== Problem details ==
From the data underneath, reproduce exactly the stretch that begins at the line with "- FMR1 (fragile" and ends after the line with "- MCFD2 (multiple".
↓↓↓
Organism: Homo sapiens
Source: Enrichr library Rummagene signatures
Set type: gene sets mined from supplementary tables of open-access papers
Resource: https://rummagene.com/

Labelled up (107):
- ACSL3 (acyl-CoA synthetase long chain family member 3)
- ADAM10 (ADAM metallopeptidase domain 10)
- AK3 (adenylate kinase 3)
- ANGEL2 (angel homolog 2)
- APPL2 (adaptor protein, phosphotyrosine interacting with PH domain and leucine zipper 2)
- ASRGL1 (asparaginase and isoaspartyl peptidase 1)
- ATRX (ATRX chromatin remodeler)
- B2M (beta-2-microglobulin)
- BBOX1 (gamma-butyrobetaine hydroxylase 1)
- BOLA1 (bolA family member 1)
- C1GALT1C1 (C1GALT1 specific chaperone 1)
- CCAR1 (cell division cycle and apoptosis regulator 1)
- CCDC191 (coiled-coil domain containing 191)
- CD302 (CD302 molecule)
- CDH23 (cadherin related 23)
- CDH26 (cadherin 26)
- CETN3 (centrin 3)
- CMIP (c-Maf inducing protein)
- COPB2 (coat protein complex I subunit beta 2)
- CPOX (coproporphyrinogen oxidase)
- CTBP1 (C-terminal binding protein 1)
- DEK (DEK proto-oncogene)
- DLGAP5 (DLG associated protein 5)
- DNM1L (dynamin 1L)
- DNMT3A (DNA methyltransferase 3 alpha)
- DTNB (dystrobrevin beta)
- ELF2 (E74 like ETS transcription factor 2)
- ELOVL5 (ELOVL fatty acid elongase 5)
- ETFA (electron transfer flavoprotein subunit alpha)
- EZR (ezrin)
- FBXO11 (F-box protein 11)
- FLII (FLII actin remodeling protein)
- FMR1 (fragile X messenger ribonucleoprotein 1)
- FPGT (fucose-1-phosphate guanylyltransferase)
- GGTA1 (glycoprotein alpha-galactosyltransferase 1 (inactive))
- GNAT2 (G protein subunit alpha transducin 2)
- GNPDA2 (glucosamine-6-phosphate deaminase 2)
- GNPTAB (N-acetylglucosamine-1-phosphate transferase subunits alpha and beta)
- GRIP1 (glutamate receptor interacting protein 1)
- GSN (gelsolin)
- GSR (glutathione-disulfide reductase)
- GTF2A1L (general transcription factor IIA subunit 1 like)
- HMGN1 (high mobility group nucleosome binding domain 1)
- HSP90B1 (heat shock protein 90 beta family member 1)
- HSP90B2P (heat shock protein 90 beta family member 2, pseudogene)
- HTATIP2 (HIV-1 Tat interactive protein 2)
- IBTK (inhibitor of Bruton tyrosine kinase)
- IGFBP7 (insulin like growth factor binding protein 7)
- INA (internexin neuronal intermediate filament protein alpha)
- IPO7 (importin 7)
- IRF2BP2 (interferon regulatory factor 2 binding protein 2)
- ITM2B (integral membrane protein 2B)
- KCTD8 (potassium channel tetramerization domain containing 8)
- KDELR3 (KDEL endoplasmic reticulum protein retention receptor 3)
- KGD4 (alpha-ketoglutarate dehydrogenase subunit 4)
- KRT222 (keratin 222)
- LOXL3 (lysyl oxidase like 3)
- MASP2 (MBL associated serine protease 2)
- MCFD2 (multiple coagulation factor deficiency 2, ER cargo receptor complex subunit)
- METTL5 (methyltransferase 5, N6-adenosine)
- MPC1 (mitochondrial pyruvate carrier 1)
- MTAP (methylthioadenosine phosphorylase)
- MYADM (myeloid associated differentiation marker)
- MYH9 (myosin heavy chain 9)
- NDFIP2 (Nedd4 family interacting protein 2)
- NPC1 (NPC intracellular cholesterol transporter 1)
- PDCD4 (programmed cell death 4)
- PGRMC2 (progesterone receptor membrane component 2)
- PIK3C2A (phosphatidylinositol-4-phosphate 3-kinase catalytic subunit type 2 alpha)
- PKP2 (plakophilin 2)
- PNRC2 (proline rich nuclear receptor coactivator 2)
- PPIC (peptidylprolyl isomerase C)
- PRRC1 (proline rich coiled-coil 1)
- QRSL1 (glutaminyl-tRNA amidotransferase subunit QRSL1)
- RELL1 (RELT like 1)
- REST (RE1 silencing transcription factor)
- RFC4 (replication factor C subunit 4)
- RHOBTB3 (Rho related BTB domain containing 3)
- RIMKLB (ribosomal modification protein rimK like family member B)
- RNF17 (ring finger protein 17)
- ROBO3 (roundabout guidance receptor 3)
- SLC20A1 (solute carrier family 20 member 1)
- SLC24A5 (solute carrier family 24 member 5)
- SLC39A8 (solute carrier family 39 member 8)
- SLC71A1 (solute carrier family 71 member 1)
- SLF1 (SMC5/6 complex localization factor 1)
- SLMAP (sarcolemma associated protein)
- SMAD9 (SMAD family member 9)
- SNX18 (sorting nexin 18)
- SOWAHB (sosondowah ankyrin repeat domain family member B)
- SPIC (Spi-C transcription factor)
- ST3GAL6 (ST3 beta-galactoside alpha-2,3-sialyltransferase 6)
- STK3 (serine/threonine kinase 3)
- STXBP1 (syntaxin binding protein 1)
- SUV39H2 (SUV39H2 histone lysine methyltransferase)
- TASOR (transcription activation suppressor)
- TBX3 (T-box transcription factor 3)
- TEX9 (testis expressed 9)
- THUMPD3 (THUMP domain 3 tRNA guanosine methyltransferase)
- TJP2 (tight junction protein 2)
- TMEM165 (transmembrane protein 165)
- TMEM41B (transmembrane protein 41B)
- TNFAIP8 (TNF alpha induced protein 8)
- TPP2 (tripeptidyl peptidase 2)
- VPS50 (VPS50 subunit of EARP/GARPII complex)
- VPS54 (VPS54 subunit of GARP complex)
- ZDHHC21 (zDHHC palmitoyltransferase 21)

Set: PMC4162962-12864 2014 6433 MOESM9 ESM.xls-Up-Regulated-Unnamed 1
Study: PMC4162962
↑↑↑
== Solution below ==
- FMR1 (fragile X messenger ribonucleoprotein 1)
- FPGT (fucose-1-phosphate guanylyltransferase)
- GGTA1 (glycoprotein alpha-galactosyltransferase 1 (inactive))
- GNAT2 (G protein subunit alpha transducin 2)
- GNPDA2 (glucosamine-6-phosphate deaminase 2)
- GNPTAB (N-acetylglucosamine-1-phosphate transferase subunits alpha and beta)
- GRIP1 (glutamate receptor interacting protein 1)
- GSN (gelsolin)
- GSR (glutathione-disulfide reductase)
- GTF2A1L (general transcription factor IIA subunit 1 like)
- HMGN1 (high mobility group nucleosome binding domain 1)
- HSP90B1 (heat shock protein 90 beta family member 1)
- HSP90B2P (heat shock protein 90 beta family member 2, pseudogene)
- HTATIP2 (HIV-1 Tat interactive protein 2)
- IBTK (inhibitor of Bruton tyrosine kinase)
- IGFBP7 (insulin like growth factor binding protein 7)
- INA (internexin neuronal intermediate filament protein alpha)
- IPO7 (importin 7)
- IRF2BP2 (interferon regulatory factor 2 binding protein 2)
- ITM2B (integral membrane protein 2B)
- KCTD8 (potassium channel tetramerization domain containing 8)
- KDELR3 (KDEL endoplasmic reticulum protein retention receptor 3)
- KGD4 (alpha-ketoglutarate dehydrogenase subunit 4)
- KRT222 (keratin 222)
- LOXL3 (lysyl oxidase like 3)
- MASP2 (MBL associated serine protease 2)
- MCFD2 (multiple coagulation factor deficiency 2, ER cargo receptor complex subunit)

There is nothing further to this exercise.